Camera and Photography Equipment

The Amazon is a photographers paradise. We recommend a variety of film speeds for the jungle environment. Lighting conditions within the forest itself (where 400 speed film is best, unless you are using a tripod and/or flash) are very different from those on the open rivers (where 64 or 100 speed film is fine). Video and digital cameras can get excellent footage even in low light situations, and batteries can be recharged in many locations (bring a 110/220 V adapter for this purpose). You should carry resealable plastic bags with you while on excursions to protect your camera equipment from rain and moisture. Packs of silica gel are good for drying damp camera gear (be sure to have an airtight container in which to put camera equipment and silica gel). Nighttime is one of the best times for photography in the Amazon, particularly if you are interested in insects and other invertebrates, frogs, reptiles, and the like. Many animals are most active and can be most easily approached at night. Of course, a flash is essential for night photography! Remember to bring sufficient batteries for your flash.

Bring plenty of good quality film - it is expensive in Iquitos, and unavailable elsewhere, and this is the last place you should skimp on film!
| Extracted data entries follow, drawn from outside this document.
BHLHE40 (basic helix-loop-helix family member e40)
Homo sapiens, ChEA3 tissue library, lung

Content: genes co-expressed with the factor in samples of this tissue

Co-expressed genes (300):
JUNB, ZFP36, SOCS3, FOSL2, NR4A1, CSRNP1, CYTH1, IL4R, MAP3K8, RALGDS, NR4A2, PPTC7, NFKB1, BCL3, RARA, ETS2, DUSP1, SMAD7, KLF10, PTP4A1, NCOA7, STAT5A, KLF6, BCL6, FOS,
ICAM1, SPRY1, NFIL3, OTUD1, BTG2, CDK9, PIGA, PDE4A, MCL1, PNRC1, SLC2A3, NR4A3, VEGFA, RPS6KA1, ZHX2, STAT3, EGR1, NFKBIZ, IRF8, ZC3H12A, KLF4, ARRDC2, ZNF331, THBD, EGR2,
ARRDC3, SLC25A25, HBEGF, FOSB, RNF19B, NFATC1, IRF1, CD83, SUSD6, PELI1, PPP1R15B, ZFP36L1, SOX7, JUN, TYMP, GGA2, DDX3Y, CBX7, DNAJB9, PTK2B, SGK1, DUSP8, XBP1, MAP3K3, ATF3,
PIM1, GEM, PFKFB3, JUND, AKAP17A, PPP1R15A, PHF1, GABARAPL1, ARID5A, TRIB1, TXNDC11, PER1, PIM3, DDIT4, RASSF5, PLEKHO2, RAPGEF1, SAT1, SLFN11, CCDC69, GBP2, EZR, GADD45B, TOM1, CSGALNACT2,
IL6, CH507-42P11.8, NDEL1, FMNL1, HBP1, FES, STEAP4, TAPT1, UBE2D3, NOD2, RAB20, RELB, FEM1C, ZMYND15, RIN3, THEMIS2, CCNG2, ANKRD37, TNFRSF18, CREM, ADGRE5, MMP19, ITPKB, ERN1, MGAT1,
IER5, PIM2, HLA-DRA, IQSEC1, FAM107B, TAP1, NFKB2, BCL6B, ADAM8, LRRFIP1, ID2, KLF3, LONRF1, RAB8B, PNRC2, EGR3, CXCL16, ELL, GNA13, IL1R1, GRK2, SERTAD1, KDM6B, ARF6, SERPINB1,
MYADM, RND1, NFKBIA, CTSS, ITPRIP, C11orf96, SLC49A3, RHOB, FHIP1B, NXF1, DUSP6, CLIC2, BMP2, BTG1, TNFRSF1B, ETS1, LAPTM5, PLK3, STAT5B, PIK3AP1, TCIM, GCH1, CRY2, SNRK, IL4I1,
DUSP16, CD300A, SPI1, LITAF, EHD4, TICAM1, SOCS2, HILPDA, GTPBP1, TMEM243, ADCY7, HSPA7, CD300LF, RHBDF2, SH3TC1, FAM20A, MAP2K1, CSNK1D, CCR1, CD74, BIRC3, CAT, UBAP1, ITM2B, OSCAR,
DCAF5, IRF7, LCP1, SESN1, CSF1, RP11-437B10.1, RAB27A, PRKAR1A, RGS2, PARP12, GNA15, IL6R, GLUL, WSB1, PPM1B, ALDH2, KLF11, TPPP, KLF2, STAT6, B3GNT2, SGMS2, ADA2, MAN2B1, RP11-514P8.6,
NFKBIE, TNFRSF4, TASL, MPZL2, STING1, MYLIP, NOP53, HPCAL1, RELA, CYBB, ARHGAP27, FOXO1, IL3RA, APOL3, CEBPD, SYNPO, ZNF10, CLEC2B, RP11-61L23.2, SFTPA2, EFHD2, TCIRG1, RMDN3, AOC3, SYTL3,
PTGER4, MAFB, SLC39A8, SMAP2, HLA-DMA, BMAL1, RNASET2, SHANK3, RHBDD2, HK3, ARHGEF1, TMC6, MS4A7, ERG, HLA-DMB, CNOT8, MOAP1, RAP1A, IL18R1, RAB11FIP1, UBC, SPOCK2, SDC4, FCGR3A, CXCL2,
SNX1, SLC25A28, HECA, LTA4H, SERPINB9, SELENOP, SERPINA1, CTSO, ARAP1, NFE2L2, LYZ, SRGN, TAMALIN, ITGAM, HLA-E, SIPA1, OLR1, RBMS1, SCARF1, TMPRSS2, CD86, CNDP2, C3, MAN2C1, C2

When traveling by air, put all film in your hand luggage and ask for hand inspection - the more powerful X-rays now used for baggage screening may damage even regular speed film!

A tripod is recommended for those who are interested in natural light photos of plants, insects, other animals (that sit still), and scenery (particularly within the forest itself). Serious nature photographers will want to bring a variety of lenses (macro, telephoto, etc.). You know who you are - do your research ahead of time, or else!